Landesweit starben am Freitag Angaben von Aktivisten über 170 Menschen, davon etwa 50 in Damaskus. Mit 310 Toten war der Donnerstag der bislang blutigste Tag seit Beginn der Proteste gegen Präsident Assad im März 2011, wie die Aufständischen sagten. Eine unabhängige Berichterstattung aus Syrien ist nur sehr schwer möglich.
Russland behält syrische Helikopter zurück
Die russische Regierung liefert vorerst keine Helikopter mehr nach Syrien. Die Rückgabe von drei in Russland reparierten Kampfhubschraubern sei verschoben worden, berichtet die Nachrichtenagentur Interfax unter Berufung auf russische Militärkreise. «Unter den aktuellen Umständen kann die syrische Führung die sichere Abnahme der Hubschrauber nicht gewährleisten.» Russland und Syrien hatten die Reparaturarbeiten 2008 vertraglich vereinbart.

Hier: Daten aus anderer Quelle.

Pathway: Taurine and hypotaurine metabolism - Opitutaceae bacterium TAV5
KEGG pathway obt00430
Organism: Opitutaceae bacterium TAV5 (Prokaryotes > Bacteria > Verrucomicrobiota > unclassified Opitutaceae)
Class: Metabolism > Metabolism of other amino acids

## Phosphate acetyltransferase-acetate kinase pathway, acetyl-CoA => acetate (module M00579, complete in this genome)
Step 1: Acetyl-CoA <=> Acetyl phosphate. Acetyl-CoA + Orthophosphate <=> CoA + Acetyl phosphate (R00230, EC 2.3.1.8). Catalysed by phosphate acetyltransferase: OPIT5_01645; phosphate acetyltransferase: OPIT5_01650; putative phosphotransacetylase: OPIT5_04190.
Step 2: Acetyl phosphate <=> Acetate. ATP + Acetate <=> ADP + Acetyl phosphate (R00315, EC 2.7.2.1). Catalysed by acetate kinase: OPIT5_04205.

## Further reactions
- Taurine => 5-L-Glutamyl-taurine. (5-L-Glutamyl)-peptide + Taurine <=> Peptide + 5-L-Glutamyl-taurine (R01687, EC 2.3.2.2). Catalysed by gamma-glutamyltranspeptidase / glutathione hydrolase: ggt (OPIT5_18060), OPIT5_18070, OPIT5_26515.
- L-Alanine <=> Pyruvate. L-Alanine + NAD+ + H2O <=> Pyruvate + Ammonia + NADH + H+ (R00396, EC 1.4.1.1). Catalysed by alanine dehydrogenase: OPIT5_15840.

## Modules complete in this genome
- Phosphate acetyltransferase-acetate kinase pathway, acetyl-CoA => acetate (M00579)
A KEGG organism pathway
Organism: Bifidobacterium eulemuris (Prokaryotes > Bacteria > Actinomycetota > Bifidobacterium)

[Reactions]
* Succinate + Quinone => Fumarate + Hydroquinone. Quinone + Succinate <=> Hydroquinone + Fumarate (R02164, EC 1.3.5.1). Catalysed by succinate dehydrogenase flavoprotein subunit: BE0216_00680; succinate dehydrogenase iron-sulfur subunit: BE0216_00675.

[Other genes on the map]
* BE0216_06255: RNA degradosome polyphosphate kinase [K00937; EC 2.7.4.1]
* BE0216_05990: inorganic diphosphatase [K01507; EC 3.6.1.1]
* atpB (BE0216_05955): F-type H+-transporting ATPase subunit a [K02108]
* atpE (BE0216_05950): F-type H+-transporting ATPase subunit c [K02110]
* BE0216_05935: F0F1 ATP synthase subunit alpha [K02111; EC 7.1.2.2, 7.2.2.1]
* BE0216_05925: F0F1 ATP synthase subunit beta [K02112; EC 7.1.2.2, 7.2.2.1]

Name of this pathway: Oxidative phosphorylation - Bifidobacterium eulemuris
KEGG pathway beu00190
Class: Metabolism > Energy metabolism

[Modules complete in this genome]
* F-type ATPase, prokaryotes and chloroplasts (M00157)
MACROH2A1
Organism: Homo sapiens
Evidence: text mining, prediction, high-throughput screens or automatic expansion of pathway diagrams; not curated as such by hand
Identifier: O75367
Protein name: Core histone macro-H2A.1

Text-mined or predicted regulation:
- Transcription factors without a cited paper, each regulates transcription of MACROH2A1: CEBPA, CTCF, EGR1, ESR1, ETS1, FOS, FOXA1, GATA2, GATA3, HNF4A, PRDM14, STAT1, TAL1, TFAP2C, ZNF263 [PAZAR, DoRothEA confidence D]; E2F1, PAX5 [ENCODE-proximal]; E2F4, SPI1 [ARACNe-GTEx, PAZAR, DoRothEA confidence D]; FLI1, KLF1, SOX9, TCF3, TEAD2 [ReMap, DoRothEA confidence D]
Target: A6KID5
Organism: Rattus norvegicus (translated from human by orthology)
Evidence: text mining, prediction, high-throughput screens or automatic expansion of pathway diagrams; not curated as such by hand
Identifier: A6KID5

Text-mined or predicted regulation:
Transcription factors without a cited paper, each regulates transcription of A6KID5: A0A8I5ZMQ8, Esr1, Gata3, Hnf4a, Runx1, Tfap2c [PAZAR, DoRothEA confidence D]; A6JX14, Etv4, Hhex, Hnf4g, Zfp658 [ReMap, DoRothEA confidence D]; A6K7B1 [ENCODE-distal]; Foxa1 [ENCODE-distal, PAZAR, DoRothEA confidence D]
451. PE phospholipase A2 (1-16:1, 2-18:1), lipid particle (No1) (r_3329No1)
   H2O [lipid particle] + phosphatidylethanolamine (1-16:1, 2-18:1) [lipid particle] + 2.05e-05 prot_Q9Y827 [cytoplasm] => H+ [lipid particle] + oleate [lipid particle] + 1-acylglycerophosphoethanolamine (16:1) [lipid particle]
   Genes: TGL4 [YEX5_SCHPO]

452. PE phospholipase A2 (1-18:0, 2-16:1), lipid particle (No1) (r_3326No1)
   H2O [lipid particle] + phosphatidylethanolamine (1-18:0, 2-16:1) [lipid particle] + 2.05e-05 prot_Q9Y827 [cytoplasm] => H+ [lipid particle] + palmitoleate [lipid particle] + 1-acylglycerophosphoethanolamine (18:0) [lipid particle]
   Genes: TGL4 [YEX5_SCHPO]

453. lysoPE (1-18:0) oleoyl-CoA acyltransferase, lipid particle (No1) (r_3314No1)
   oleoyl-CoA [lipid particle] + 1-acylglycerophosphoethanolamine (18:0) [lipid particle] + 5.623e-07 prot_Q9Y7P3 [cytoplasm] => coenzyme A [lipid particle] + phosphatidylethanolamine (1-18:0, 2-18:1) [lipid particle]
   Genes: TGL3 [TLG3_SCHPO]

454. PE phospholipase A2 (1-18:0, 2-18:1), lipid particle (No1) (r_3330No1)
   H2O [lipid particle] + phosphatidylethanolamine (1-18:0, 2-18:1) [lipid particle] + 2.05e-05 prot_Q9Y827 [cytoplasm] => H+ [lipid particle] + oleate [lipid particle] + 1-acylglycerophosphoethanolamine (18:0) [lipid particle]
   Genes: TGL4 [YEX5_SCHPO]

455. PE phospholipase A2 (1-18:1, 2-16:1), lipid particle (No1) (r_3327No1)
   H2O [lipid particle] + phosphatidylethanolamine (1-18:1, 2-16:1) [lipid particle] + 2.05e-05 prot_Q9Y827 [cytoplasm] => H+ [lipid particle] + palmitoleate [lipid particle] + 1-acylglycerophosphoethanolamine (18:1) [lipid particle]
   Genes: TGL4 [YEX5_SCHPO]

456. lysoPE (1-18:1) oleoyl-CoA acyltransferase, lipid particle (No1) (r_3315No1)
   oleoyl-CoA [lipid particle] + 1-acylglycerophosphoethanolamine (18:1) [lipid particle] + 5.623e-07 prot_Q9Y7P3 [cytoplasm] => coenzyme A [lipid particle] + phosphatidylethanolamine (1-18:1, 2-18:1) [lipid particle]
   Genes: TGL3 [TLG3_SCHPO]

457. PE phospholipase A2 (1-18:1, 2-18:1), lipid particle (No1) (r_3331No1)
   H2O [lipid particle] + phosphatidylethanolamine (1-18:1, 2-18:1) [lipid particle] + 2.05e-05 prot_Q9Y827 [cytoplasm] => H+ [lipid particle] + oleate [lipid particle] + 1-acylglycerophosphoethanolamine (18:1) [lipid particle]
   Genes: TGL4 [YEX5_SCHPO]

458. diacylglycerol acyltransferase (1-16:0, 2-16:1, 3-16:0), lipid particle (No1) (r_2400No1)
   palmitoyl-CoA [lipid particle] + diglyceride (1-16:0, 2-16:1) [lipid particle] + 0.00032051 prot_O74850 [cytoplasm] => coenzyme A [lipid particle] + triglyceride (1-16:0, 2-16:1, 3-16:0) [lipid particle]
   Genes: DGA1 [DGAT2_SCHPO]

459. TAG lipase (1-16:0, 2-16:1, 3-16:0), lipid particle (arm) (arm_r_3264)
   triglyceride (1-16:0, 2-16:1, 3-16:0) + H2O => pmet_r_3264  (lipid particle)
   Genes: LDH1 [YDJ8_SCHPO] or TGL4 [YEX5_SCHPO] or TGL3 [TLG3_SCHPO] or TGL5 [YOR081C] or ATG15 [ATG15_SCHPO]

460. TAG lipase (1-16:0, 2-16:1, 3-16:0), lipid particle (No1) (r_3264No1)
   pmet_r_3264 [lipid particle] + 2.3721e-07 prot_P87056 [cytoplasm] => H+ [lipid particle] + palmitate [lipid particle] + diglyceride (1-16:0, 2-16:1) [lipid particle]
   Genes: LDH1 [YDJ8_SCHPO]

461. diacylglycerol acyltransferase (1-16:0, 2-16:1, 3-16:1), lipid particle (No1) (r_2408No1)
   palmitoleoyl-CoA(4-) [lipid particle] + diglyceride (1-16:0, 2-16:1) [lipid particle] + 0.00032051 prot_O74850 [cytoplasm] => coenzyme A [lipid particle] + triglyceride (1-16:0, 2-16:1, 3-16:1) [lipid particle]
   Genes: DGA1 [DGAT2_SCHPO]

462. TAG lipase (1-16:0, 2-16:1, 3-16:1), lipid particle (arm) (arm_r_3265)
   triglyceride (1-16:0, 2-16:1, 3-16:1) + H2O => pmet_r_3265  (lipid particle)
   Genes: LDH1 [YDJ8_SCHPO] or TGL4 [YEX5_SCHPO] or TGL3 [TLG3_SCHPO] or TGL5 [YOR081C]

463. TAG lipase (1-16:0, 2-16:1, 3-16:1), lipid particle (No1) (r_3265No1)
   2.3721e-07 prot_P87056 [cytoplasm] + pmet_r_3265 [lipid particle] => H+ [lipid particle] + palmitoleate [lipid particle] + diglyceride (1-16:0, 2-16:1) [lipid particle]
   Genes: LDH1 [YDJ8_SCHPO]

464. diacylglycerol acyltransferase (1-16:0, 2-16:1, 3-18:0), lipid particle (No1) (r_2416No1)
   stearoyl-CoA [lipid particle] + diglyceride (1-16:0, 2-16:1) [lipid particle] + 0.00032051 prot_O74850 [cytoplasm] => coenzyme A [lipid particle] + triglyceride (1-16:0, 2-16:1, 3-18:0) [lipid particle]
   Genes: DGA1 [DGAT2_SCHPO]
Inorganic Ion Transport and Metabolism in Anaerobacillus arseniciselenatis DSM 15340
Subsystem of EMBL GEMs Anaerobacillus arseniciselenatis DSM 15340, a genome-scale metabolic model of Anaerobacillus arseniciselenatis DSM 15340. It holds 25 reactions and 8 genes.
The model file names no subsystems; reactions are grouped by the subsystem or pathway that their identifiers have in BiGG, VMH, KEGG or MetaCyc.

1. Arsenate reductase, EC 1.20.4.1
   Arsenate + 2 Reduced glutathione -> Arsenite + Oxidized glutathione + H2O  (cytosol)
   Genes: WP_071313892.1

2. Calcium / sodium antiporter (1:1)
   Calcium [cytosol] + Sodium [periplasm] <-> Sodium [cytosol] + Calcium [periplasm]
   Genes: WP_071311714.1 or WP_071313897.1

3. Chloride transport out via proton antiport (2:1) (periplasm)
   H+ [cytosol] + 2 Chloride [periplasm] -> 2 Chloride [cytosol] + H+ [periplasm]

4. Cobalt (Co+2) ABC transporter (periplasm)
   ATP [cytosol] + Co2+ [cytosol] + H2O [cytosol] -> ADP [cytosol] + H+ [cytosol] + Phosphate [cytosol] + Co2+ [periplasm]
   Genes: WP_084031384.1

5. Iron (II) transport via ABC system (periplasm)
   ATP [cytosol] + H2O [cytosol] + Fe2+ [periplasm] -> ADP [cytosol] + Fe2+ [cytosol] + H+ [cytosol] + Phosphate [cytosol]
   Genes: WP_071312065.1

6. Fe-enterobactin transport via ABC system (periplasm), EC 3.6.3.34
   ATP [cytosol] + H2O [cytosol] + Fe-enterobactin [periplasm] -> ADP [cytosol] + Fe-enterobactin [cytosol] + H+ [cytosol] + Phosphate [cytosol]

7. Fe-enterobactin reduction (Fe(III)-unloading)
   Flavin adenine dinucleotide reduced + 2 Fe-enterobactin -> 2 Enterochelin + Flavin adenine dinucleotide oxidized + 2 Fe2+ + 2 H+  (cytosol)

8. Enterochelin transport (secretion periplasm)
   Enterochelin [periplasm] + H+ [periplasm] -> H+ [cytosol] + Enterochelin [extracellular space]

9. Mercury (Hg+2) ABC transporter (periplasm)
   ATP [cytosol] + H2O [cytosol] + Hg2+ [cytosol] -> ADP [cytosol] + H+ [cytosol] + Phosphate [cytosol] + Hg2+ [periplasm]
   Genes: WP_084031384.1

10. Magnesium (Mg+2) ABC transporter (ubtake, periplasm), EC 3.6.3.2
   ATP [cytosol] + H2O [cytosol] + Magnesium [periplasm] -> ADP [cytosol] + H+ [cytosol] + Magnesium [cytosol] + Phosphate [cytosol]
   Genes: WP_071312186.1

11. Molybdate transport via ABC system (periplasm), EC 3.6.3.29
   ATP [cytosol] + H2O [cytosol] + Molybdate [periplasm] -> ADP [cytosol] + H+ [cytosol] + Molybdate [cytosol] + Phosphate [cytosol]

12. Nitrious oxide transport (diffusion)
   Nitrous oxide [periplasm] <-> Nitrous oxide [cytosol]
   Genes: spontaneous

13. Sodium transport out via proton antiport (cytoplasm to periplasm)
   Sodium [cytosol] + H+ [periplasm] -> H+ [cytosol] + Sodium [periplasm]
   Genes: WP_071314107.1

14. Ammonia reversible transport (periplasm)
   Ammonium [periplasm] <-> Ammonium [cytosol]
   Genes: spontaneous

15. Nickle (Ni+2) ABC transporter (periplasm), EC 3.6.3.24
   ATP [cytosol] + H2O [cytosol] + Nickel [cytosol] -> ADP [cytosol] + H+ [cytosol] + Phosphate [cytosol] + Nickel [periplasm]
   Genes: WP_084031384.1

16. Nitrate transport in via nitrite antiport (periplasm)
   Nitrite [cytosol] + Nitrate [periplasm] -> Nitrate [cytosol] + Nitrite [periplasm]
   Genes: WP_071313334.1

17. Salmochelin S4 Fe III transport via ABC system periplasm
   ATP [cytosol] + H2O [cytosol] + Salmochelin-S4-Fe-III [periplasm] -> ADP [cytosol] + H+ [cytosol] + Phosphate [cytosol] + Salmochelin-S4-Fe-III [cytosol]

18. Salmochelin S4 Fe III reduction Fe III unloading
   Flavin adenine dinucleotide reduced + 2 Salmochelin-S4-Fe-III -> Flavin adenine dinucleotide oxidized + 2 Fe2+ + 2 H+ + 2 Salmochelin-S4  (cytosol)

19. Salmochelin S4 transport secretion periplasm
   H+ [periplasm] + Salmochelin-S4 [periplasm] -> H+ [cytosol] + Salmochelin-S4 [extracellular space]

20. Sulfate transport in via proton symport (periplasm to cytoplasm)
   H+ [periplasm] + Sulfate [periplasm] -> H+ [cytosol] + Sulfate [cytosol]

21. Zinc (Zn+2) ABC transporter, efflux (periplasm), EC 3.6.3.5
   ATP [cytosol] + H2O [cytosol] + Zinc [cytosol] -> ADP [cytosol] + H+ [cytosol] + Phosphate [cytosol] + Zinc [periplasm]
   Genes: WP_084031384.1

22. Cadmium (Cd+2) ABC transporter (periplasm), EC 3.6.3.46
   ATP [cytosol] + Cadmium [cytosol] + H2O [cytosol] -> ADP [cytosol] + H+ [cytosol] + Phosphate [cytosol] + Cadmium [periplasm]
   Genes: WP_084031384.1

23. Cadmium (+2) transport in via permease (no H+)
   Cadmium [periplasm] -> Cadmium [cytosol]

24. Copper (Cu+2) ABC transporter (periplasm), EC 3.6.3.4
   ATP [cytosol] + Cu2+ [cytosol] + H2O [cytosol] -> ADP [cytosol] + H+ [cytosol] + Phosphate [cytosol] + Cu2+ [periplasm]
   Genes: WP_084031384.1

25. Copper transport in via permease (no H+)
   Cu2+ [periplasm] -> Cu2+ [cytosol]

Genes: WP_071313892.1, WP_071311714.1, WP_071313897.1, WP_084031384.1, WP_071312065.1, WP_071312186.1, WP_071314107.1, WP_071313334.1
Carbohydrate-active enzymes of one genome, by CAZy family (locus or protein name [GenBank protein]).
Glycoside Hydrolases (GH) in 46 proteins; GlycosylTransferases (GT) in 52 proteins; Polysaccharide Lyases (PL) in 1 proteins; Carbohydrate Esterases (CE) in 4 proteins; Carbohydrate-Binding Modules (CBM) in 7 proteins

GH1 (1): KZ699_15415 [WHO09916.1]
GH2 (2): KZ699_11490 [WHO07698.1]; KZ699_06110 [WHO09358.1]
GH3 (1): KZ699_06965 (NagZ) [WHO09511.1]
GH4 (2): KZ699_23305 [WHO11392.1]; KZ699_23280 [WHO11387.1]
GH8 (1): KZ699_16040 [WHO10034.1]
GH10 (1): KZ699_10260 [WHO07466.1]
GH13 (3): KZ699_09930 [WHO07410.1]; KZ699_01495 [WHO08501.1]; KZ699_19755 (AmyA) [WHO10730.1]
GH16 (2): KZ699_20610 [WHO10885.1]; KZ699_17875 [WHO10378.1]
GH19 (1): KZ699_03370 [WHO08851.1]
GH20 (1): KZ699_11595 [WHO07719.1]
GH23 (4): KZ699_09065 [WHO07253.1]; KZ699_14910 [WHO11541.1]; KZ699_03755 [WHO08921.1]; KZ699_09035 [WHO07248.1]
GH24 (2): KZ699_00810 [WHO08375.1]; KZ699_17265 [WHO10264.1]
GH25 (2): KZ699_13885 [WHO08144.1]; KZ699_09080 [WHO07256.1]
GH26 (1): KZ699_16065 [WHO10038.1]
GH28 (1): KZ699_22815 [WHO11298.1]
GH31 (1): KZ699_15945 [WHO10015.1]
GH32 (1): KZ699_03320 [WHO08844.1]
GH33 (1): KZ699_19180 [WHO10619.1]
GH51 (1): KZ699_14970 [WHO09832.1]
GH75 (1): KZ699_02120 [WHO08617.1]
GH102 (1): KZ699_12815 [WHO07948.1]
GH103 (4): KZ699_10880 [WHO07585.1]; KZ699_18760 [WHO10544.1]; KZ699_13210 [WHO08018.1]; KZ699_09085 [WHO07257.1]
GH105 (2): KZ699_15120 [WHO09861.1]; KZ699_22820 [WHO11299.1]
GH154 (1): KZ699_14990 [WHO09836.1]
GHnc (4): KZ699_25595 [WHO11993.1]; KZ699_01385 [WHO09573.1]; KZ699_10675 [WHO07545.1]; KZ699_17815 [WHO10367.1]
GT1 (2): KZ699_11565 [WHO07713.1]; KZ699_11575 [WHO07715.1]
GT2 (11): KZ699_09550 [WHO07340.1]; KZ699_20635 [WHO10890.1]; KZ699_00900 [WHO08389.1]; KZ699_20595 [WHO10882.1]; KZ699_10265 [WHO07467.1]; KZ699_20600 [WHO10883.1]; KZ699_16050 (BcsA) [WHO10036.1]; KZ699_10270 [WHO07468.1]; KZ699_20625 [WHO10888.1]; KZ699_20590 [WHO10881.1]; KZ699_16075 [WHO10040.1]
GT4 (13): KZ699_22940 [WHO11321.1]; KZ699_17845 [WHO10373.1]; KZ699_17810 [WHO10366.1]; KZ699_17790 [WHO10362.1]; KZ699_11530 [WHO07706.1]; KZ699_17850 [WHO10374.1]; KZ699_15855 [WHO09999.1]; KZ699_09380 [WHO07312.1]; KZ699_09940 [WHO07411.1]; KZ699_04790 [WHO09115.1]; KZ699_01800 [WHO08557.1]; KZ699_17855 [WHO10375.1]; KZ699_11570 [WHO07714.1]
GT5 (1): KZ699_20705 (GlgA) [WHO10903.1]
GT9 (1): KZ699_22960 [WHO11325.1]
GT9+GTnc (1): KZ699_00820 [WHO08376.1]
GT19 (1): KZ699_05510 (LpxB) [WHO09245.1]
GT21 (1): KZ699_07605 [WHO06983.1]
GT25 (2): KZ699_07570 [WHO06977.1]; KZ699_08800 [WHO07204.1]
GT26 (1): KZ699_10280 [WHO09679.1]
GT28 (1): KZ699_08960 (MurG) [WHO07234.1]
GT30 (1): KZ699_01985 (WaaA) [WHO08593.1]
GT32 (2): KZ699_02835 [WHO08749.1]; KZ699_11540 [WHO07708.1]
GT35 (1): KZ699_20720 [WHO11596.1]
GT51 (5): KZ699_12210 (MtgA) [WHO09690.1]; KZ699_03260 [WHO08832.1]; KZ699_05290 [WHO09205.1]; KZ699_13270 [WHO08028.1]; KZ699_18325 (PbpC) [WHO10462.1]
GT84+GH189+GH94 (1): KZ699_12255 [WHO07845.1]
GT119 (1): KZ699_08965 (FtsW) [WHO07235.1]
GT121 (1): KZ699_00915 [WHO08392.1]
GTnc (4): KZ699_20605 [WHO10884.1]; KZ699_22965 [WHO11326.1]; KZ699_01460 [WHO08494.1]; KZ699_02115 [WHO08616.1]
PL15 (1): KZ699_21480 [WHO11040.1]
CE4 (2): KZ699_10100 (PuuE) [WHO07440.1]; KZ699_10530 [WHO07517.1]
CE9 (1): KZ699_11650 (NagA) [WHO07729.1]
CE11 (1): KZ699_08915 (LpxC) [WHO07226.1]
CBM48+GH13 (2): KZ699_20715 (GlgB) [WHO10905.1]; KZ699_20695 (GlgX) [WHO10901.1]
CBM50 (3): KZ699_03955 [WHO08960.1]; KZ699_18720 [WHO10536.1]; KZ699_12950 (LysM) [WHO07974.1]
CBM50+CBM50 (1): KZ699_06920 [WHO09503.1]
CBM66+CBM66 (1): KZ699_22050 [WHO11150.1]

The entry described above is Agrobacterium cucumeris O132.
A KEGG organism pathway
Organism: Nocardia otitidiscaviarum (Prokaryotes > Bacteria > Actinomycetota > Nocardia)

Reaction sequence 1
1) GTP => 2,5-Diamino-6-(5-phospho-D-ribosylamino)pyrimidin-4(3H)-one. GTP + 4 H2O <=> Formate + 2,5-Diamino-6-(5-phospho-D-ribosylamino)pyrimidin-4(3H)-one + 2 Orthophosphate (R00425, EC 3.5.4.25). Catalysed by GTP cyclohydrolase II: FOH10_00500, ribA (FOH10_13070), FOH10_13080; 3,4-dihydroxy 2-butanone 4-phosphate synthase / GTP cyclohydrolase II: FOH10_17120, FOH10_22635.
2) 2,5-Diamino-6-(5-phospho-D-ribosylamino)pyrimidin-4(3H)-one => 5-Amino-6-(5'-phosphoribosylamino)uracil. Reaction R03459. No gene of this genome is placed on this step.
3) 5-Amino-6-(5'-phosphoribosylamino)uracil => 5-Amino-6-(5'-phospho-D-ribitylamino)uracil. Reaction R03458. No gene of this genome is placed on this step.
4) 5-Amino-6-(5'-phospho-D-ribitylamino)uracil => 5-Amino-6-(1-D-ribitylamino)uracil. Reaction R07280. No gene of this genome is placed on this step.
5) New starting compound: D-Ribulose 5-phosphate => L-3,4-Dihydroxybutan-2-one 4-phosphate. D-Ribulose 5-phosphate <=> L-3,4-Dihydroxybutan-2-one 4-phosphate + Formate (R07281, EC 4.1.99.12). Catalysed by 3,4-dihydroxy 2-butanone 4-phosphate synthase / GTP cyclohydrolase II: FOH10_17120, FOH10_22635.
6) 5-Amino-6-(1-D-ribitylamino)uracil + L-3,4-Dihydroxybutan-2-one 4-phosphate => 6,7-Dimethyl-8-(D-ribityl)lumazine. 5-Amino-6-(1-D-ribitylamino)uracil + L-3,4-Dihydroxybutan-2-one 4-phosphate <=> 6,7-Dimethyl-8-(D-ribityl)lumazine + 2 H2O + Orthophosphate (R04457, EC 2.5.1.78). Catalysed by 6,7-dimethyl-8-ribityllumazine synthase: FOH10_03620, FOH10_17115.
7) 6,7-Dimethyl-8-(D-ribityl)lumazine => Riboflavin. 2 6,7-Dimethyl-8-(D-ribityl)lumazine <=> Riboflavin + 5-Amino-6-(1-D-ribitylamino)uracil (R00066, EC 2.5.1.9). Catalysed by riboflavin synthase: FOH10_17125.
8) Riboflavin => FMN. ATP + Riboflavin <=> ADP + FMN (R00549, EC 2.7.1.26). Catalysed by riboflavin kinase / FMN adenylyltransferase: FOH10_20405.
9) FMN => FAD. ATP + FMN <=> Diphosphate + FAD (R00161, EC 2.7.7.2). Catalysed by riboflavin kinase / FMN adenylyltransferase: FOH10_20405.

Further reactions
  FMN => Riboflavin. FMN + H2O <=> Riboflavin + Orthophosphate (R00548, EC 3.1.3.2). Catalysed by tartrate-resistant acid phosphatase type 5: FOH10_31825.
  Reduced FMN => Dimethylbenzimidazole. Reduced FMN + Oxygen <=> Dimethylbenzimidazole + D-Erythrose 4-phosphate + H2O (R09083, EC 1.13.11.79). Catalysed by 5,6-dimethylbenzimidazole synthase: bluB (FOH10_03695).

This pathway is Riboflavin metabolism - Nocardia otitidiscaviarum.
KEGG pathway nod00740
Class: Metabolism > Metabolism of cofactors and vitamins
Cell cycle organisation > cell cycle control > cyclin-dependent regulation > cyclin-dependent protein kinase complex > catalytic component CDKF
Cenchrus purpureus, MapMan bin assignment (PLAZA 5.0)

Identifier: 13.1.1.2.6
Parent terms: is a Cell cycle organisation > cell cycle control > cyclin-dependent regulation > cyclin-dependent protein kinase complex

Genes assigned to this bin (3):
- GWHGAORA022872
- GWHGAORA022879
- GWHGAORA061749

Verletzter Geheimdienstchef gestorben
Die schweren Gefechte halten seit dem vergangenen Wochenende an. Sie wurden angeheizt durch einen schweren Anschlag auf den innersten Machtzirkel von Präsident Baschar al-Assad, bei dem am Donnerstag mehrere hochrangige Regierungsvertreter getötet worden waren.
Unter Opfern des Anschlags waren der Verteidigungsminister, ein Schwager Assads und – wie am Freitag bekannt wurde – auch der Geheimdienstchef des Landes. Hischam Bechtjar sei seinen Verletzungen im Spital erlegen, berichtete das Staatsfernsehen. Der Anschlag vom Mittwoch wird als schwerer Schlag für Präsident Assad gewertet.
Wo ist Präsident Assad?
Syriens Präsident Baschar al-Assad ist kein Mann, der den grossen Auftritt sucht. Doch derzeit glänzt er besonders auffällig durch Abwesenheit. Wo steckt der umstrittene Machthaber? Lesen Sie hier mehr dazu.
Streit um Verlängerung des Beobachtermandats
Im UNO-Sicherheitsrat zeichnet sich unterdessen weiterhin keine Einigung in der Syrien-Frage ab. Nachdem eine Syrien-Resolution im Rat erneut gescheitert ist, wird dort nun über die Fortsetzung der umstrittenen Beobachtermission gestritten. Das Mandat der Beobachter vom April läuft heute ab.
Die rund 300 Beobachter sollten eigentlich eine Waffenruhe zwischen Regierungstruppen und bewaffneter Opposition überwachen. Die syrische Opposition kritisiert die Mission, weil Gewalt und Blutvergiessen nicht zurückgegangen sind, sondern zugenommen haben. Ausserdem war die Bewegungsfreiheit der Beobachter stark eingeschränkt. Sie klagten über Behinderungen durch den Sicherheitsapparat. Oftmals war die Situation aber auch schlicht zu gefährlich, um unbewaffnet in ein Kampfgebiet zu fahren.